Turning, she looked at Colin. His arm muscles were bulging inside his shirt. He was an athlete who listened and understood. Brains and brawn together—her dream man.
“I think you did a good job,” he said. “And I’m impressed that you could really look at yourself. Not many people can do that.” He nodded his approval and smiled at her in a way that made Gemma’s skin grow warm.
“What do you want to do now?” he asked. “Besides eat, that is?”
Gemma looked out the window at the front of the big Frazier house. It was an unusual structure. It seemed to have been built in sections over the years, and none of them quite matched. She looked back at Colin. “Would your family think
it horribly rude of me if I moved into the guesthouse today? I’d really like to get started on the research. Remember what I was reading that first day?”
“Sure,” he said. “You were sprawled on the floor with lots of colored pens.”
“You and Kirk! What is it about my pens that so intrigues you men?”
“I think he was jealous; I was intrigued. You’re an artistic scholar.” Colin opened his car door. “You’ll be happy to know that I anticipated what you were going to say. This afternoon while you were sleeping off Tris’s drugs, I made some calls. Lanny sent you a car. It’s a one-year-old Volvo with very low mileage. That sound okay?”
“Perfect.”
“Mom had Shamus move your suitcase to the guesthouse, and Rachel packed your refrigerator.”
“That sounds heavenly,” Gemma said. She had her hand on the door handle. “Have you ever heard of something called a Hare-whistle?”
“Not that I remember. Is that what you were reading about? Your ‘love, tragedy, and magic’?”
“Yes,” she said, impressed that he remembered what she’d said. “That word has stayed in my head. It keeps rattling around in there.”
“Through everything? Isla and Kirk? Playing cheerleader with me? Through Tristan pouncing on you?”
“Unfortunately, it wasn’t anything like a pounce,” she said, but Colin was already outside. She watched him walk around the car. The truth was, Gemma wanted to stay in the guesthouse so she’d be farther away from Colin. She had never been so attracted to a man in her life!

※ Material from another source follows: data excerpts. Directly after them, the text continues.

Chek2 (MGI:MGI:1355321)
Organism: Mus musculus
Type: Gene Ontology causal activity model

Annotated activities:
- Chek2 acts causally upstream of or within signal transduction in response to DNA damage (occurs in fibroblast) [direct assay: PMID 14744935]
- Chek2 acts causally upstream of or within mitotic G2 phase [mutant phenotype: PMID 10710310]
- Chek2 acts causally upstream of or within intrinsic apoptotic signaling pathway in response to DNA damage by p53 class mediator [mutant phenotype: PMID 10710310]
- Chek2 acts causally upstream of or within signal transduction in response to DNA damage [sequence orthology: GO_REF:0000008]
- Chek2 acts causally upstream of or within response to gamma radiation (occurs in precursor B cell) [direct assay: PMID 14744935]
- Chek2 acts causally upstream of or within DNA damage response, signal transduction by p53 class mediator [mutant phenotype: PMID 10710310]
- Chek2 acts causally upstream of or within apoptotic process (occurs in thymocyte) [mutant phenotype: PMID 18614044]
- Chek2 acts causally upstream of or within DNA damage response [sequence orthology: PMID 24550317]
- Chek2 acts causally upstream of or within cellular response to gamma radiation [mutant phenotype: PMID 10710310]
- Chek2 acts causally upstream of or within peptidyl-serine phosphorylation [direct assay: PMID 10710310]
- Chek2 has protein kinase activity [direct assay: PMID 10710310]
3,6-dinitrobenzopyrene
Homo sapiens, Comparative Toxicogenomics Database, MeSH C068923

Interactions in context:
- CYP1A1 protein results in increased metabolism of 3,6-dinitrobenzopyrene (PMID 19393727)
- CYP1A2 protein results in increased metabolism of 3,6-dinitrobenzopyrene (PMID 19393727)
- CYP3A4 protein results in increased metabolism of 3,6-dinitrobenzopyrene (PMID 19393727)
- NAT2 protein results in increased metabolism of 3,6-dinitrobenzopyrene (PMID 19393727)
# hsa-miR-3116

Organism: Homo sapiens
Source: DIANA-TarBase

Experimentally supported targets (10):
- ACTB (actin beta)
- BTN3A3 (butyrophilin subfamily 3 member A3)
- C2orf72 (chromosome 2 open reading frame 72)
- CCL22 (C-C motif chemokine ligand 22)
- EP400 (E1A binding protein p400)
- IQGAP1 (IQ motif containing GTPase activating protein 1)
- KIAA1958 (KIAA1958)
- TMEM51 (transmembrane protein 51)
- TNKS (tankyrase)
- TSC22D2 (TSC22 domain family member 2)
a cis-delta7-3-oxo-C26:1-[acp] (cpd28464) in ModelSEED biochemistry

formula C40H72N3O10PR2S, charge 0; SMILES *[NH2+][C@@H](COP(=O)([O-])OCC(C)(C)[C@@H](O)C(=O)NCCC(=O)NCCSC(=O)CC(=O)CCC/C=C\CCCCCCCCCCCCCCCCCC)C(*)=O

Synonyms: a (7Z)-3-oxohexacos-7-enoyl-[acp]; cis-delta7-3-oxo-cerotoyl-ACPs

MetaCyc cis-delta7-3-oxo-cerotoyl-ACPs

Formed in:
- Malonyl-acyl-carrierprotein- + a cis-delta5-C24:1-[acp] <=> CO2 + Holo-ACP-Synthases + a cis-delta7-3-oxo-C26:1-[acp] (rxn26619, EC 2.3.1.41)
- Malonyl-acyl-carrierprotein- + a cis-delta5-C24:1-[acp] <=> CO2 + ACP + a cis-delta7-3-oxo-C26:1-[acp] (rxn46076)
Consumed in:
- NADPH + H+ + a cis-delta7-3-oxo-C26:1-[acp] <=> NADP + a cis-delta7-3-hydroxyC26:1-[acp] (rxn26635, EC 1.1.1.100)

There wasn’t anything about him that she disliked. In fact, if she entered everything she’d ever wanted in a man into a computer, Colin Frazier would be what came out. Maybe it came from years of being around football players, but she really liked big men. She’d also grown to favor men who did things. Her colleagues, who spent their days reading and debating about things that had happened centuries ago, had come to bore her. But her students, more than a hundred of them over the years, only let her lecture so long, then they plunged into something physical—and she joined them. It had been a genuine challenge for her to teach something like iambic pentameter while she was slamming away at a hanging bag while wearing sixteen-ounce boxing gloves.